The sponge cake is best when used the next day. Cut the sponge cake in two halves. Put the melted chocolate on one side.
Whip the cream with the cream holder. Place one sponge cake base on a cake plate with the chocolate side down and prick several times with a fork. Drizzle half of the Bailey over it and spread half of the cream on top. Place the second sponge cake base on top with the chocolate side down, prick it and drizzle the rest of the Baileys over it. Spread the remaining cream on the top and put the cake in a cool place.
Before serving, break the meringue into pieces and spread on the top of the cake. Dust with chocolate powder.
A big thank you to Ch. Knecht for providing me with her recipe for my crime novel.
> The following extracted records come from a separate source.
AP-5 adaptor complex (GO:0044599)
Homo sapiens, miEAA, GO Annotations indirect mature

microRNAs (96):
- hsa-let-7c-3p
- hsa-miR-10a-5p
- hsa-miR-1225-3p
- hsa-miR-1233-3p
- hsa-miR-128-1-5p
- hsa-miR-128-2-5p
- hsa-miR-134-5p
- hsa-miR-137-3p
- hsa-miR-140-3p
- hsa-miR-148a-3p
- hsa-miR-148b-3p
- hsa-miR-152-3p
- hsa-miR-15a-5p
- hsa-miR-15b-5p
- hsa-miR-16-5p
- hsa-miR-181a-5p
- hsa-miR-181b-5p
- hsa-miR-181c-5p
- hsa-miR-181d-5p
- hsa-miR-1908-5p
- hsa-miR-193b-3p
- hsa-miR-195-5p
- hsa-miR-204-5p
- hsa-miR-211-5p
- hsa-miR-24-3p
- hsa-miR-25-3p
- hsa-miR-3118
- hsa-miR-3136-5p
- hsa-miR-32-5p
- hsa-miR-345-5p
- hsa-miR-3612
- hsa-miR-3613-3p
- hsa-miR-363-3p
- hsa-miR-367-3p
- hsa-miR-3689d
- hsa-miR-424-5p
- hsa-miR-4262
- hsa-miR-4264
- hsa-miR-4287
- hsa-miR-4292
- hsa-miR-4437
- hsa-miR-4439
- hsa-miR-449b-3p
- hsa-miR-4513
- hsa-miR-451b
- hsa-miR-4530
- hsa-miR-4668-5p
- hsa-miR-4685-3p
- hsa-miR-4691-3p
- hsa-miR-4697-3p
- hsa-miR-4698
- hsa-miR-4704-3p
- hsa-miR-4743-5p
- hsa-miR-4768-5p
- hsa-miR-4769-3p
- hsa-miR-4789-3p
- hsa-miR-4795-3p
- hsa-miR-497-5p
- hsa-miR-518a-5p
- hsa-miR-5196-3p
- hsa-miR-527
- hsa-miR-548aw
- hsa-miR-551a
- hsa-miR-551b-3p
- hsa-miR-5571-5p
- hsa-miR-570-3p
- hsa-miR-6089
- hsa-miR-6134
- hsa-miR-650
- hsa-miR-663a
- hsa-miR-6749-3p
- hsa-miR-6779-3p
- hsa-miR-6787-5p
- hsa-miR-6791-5p
- hsa-miR-6799-5p
- hsa-miR-6807-5p
- hsa-miR-6817-3p
- hsa-miR-6825-5p
- hsa-miR-6832-3p
- hsa-miR-6833-3p
- hsa-miR-6838-5p
- hsa-miR-6851-5p
- hsa-miR-6855-3p
- hsa-miR-6857-3p
- hsa-miR-6873-3p
- hsa-miR-6877-5p
- hsa-miR-6882-5p
- hsa-miR-7110-3p
- hsa-miR-7154-5p
- hsa-miR-744-5p
- hsa-miR-8060
- hsa-miR-8063
- hsa-miR-8064
- hsa-miR-8485
- hsa-miR-92a-3p
- hsa-miR-92b-3p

Lisa's Basler Kirschenbrottorte (Cherry-bread-cake - "Chriesimord")

Ingredients (for a 24 to 26 cm springform pan):
300 to 350 g leftover bread (toast or "weggli")
500 ml milk
500 g to 600 g plitted cherries
1 vanilla bean
100 g butter
100 g sugar
1 pinch of salt
4 eggs, separated
100 g ground almonds (alternative ground hazelnuts)
a shot kirsch - if you like (Swiss cherry liquour)

Method:
Preheat oven to 180 °C and line the springform pan with baking parchment and butter the sides.
Cube the bread. Cut the vanilla stick along its length and scrape out the pulp. Heat the milk and vanilla in a pot. Remove the vanilla bean, when it's bubbling. Add the bread that it soaks the liquid in the covered pan. In the meantime, melt the butter. Whisk together the 5 egg yolks. Puree the soaked bread with a mixer. Add the melted butter, the whisked egg yolks, the almonds and the pitted cherries. Finally, gently fold in the beaten egg whites with salt.
Pour all in the prepared pan. Bake in the oven for about one hour. When the cake has cooled out dust with icing sugar.
Serving:
Can be served with vanilla ice cream or with whipped cream.

Sonja's Carrot cake ("Rüebliland")

Ingredients (for a 24 to 26 cm springform pan):
250 g carrots, grated
200 g sugar
250 g ground hazelnuts (alternative: ground almonds)
1 pinch of salt
5 eggs, separated
100 g flour
1 tbsp. baking powder
1 half lemon – peel and juice
½ tsp. cinnamon
pinch of ground cloves
icing sugar
marzipan carrots

Method:
Preheat the oven to 180 °C.
Whisk together the nuts, flour, baking powder. In another large bowl, whisk the 4 egg whites into stiff peaks.
Then whisk together the 5 egg yolks and sugar until you get a pale, yellow paste. Add lemons peel an juice, ground cloves and cinnamon. Mix the carrots into the yolk and sugar paste, and then fold in the dry ingredients. Finally, gently fold in the beaten egg whites and spread into the pan.
Bake for about 40 minutes. The cake is done when you can see it coming away at the sides of the pan, and when you press on the top and it springs back completely. When the cake has cooled, use a simple lemon glaze (icing sugar and lemon juice). Otherwise dust with icing sugar, add some marzipan carrots.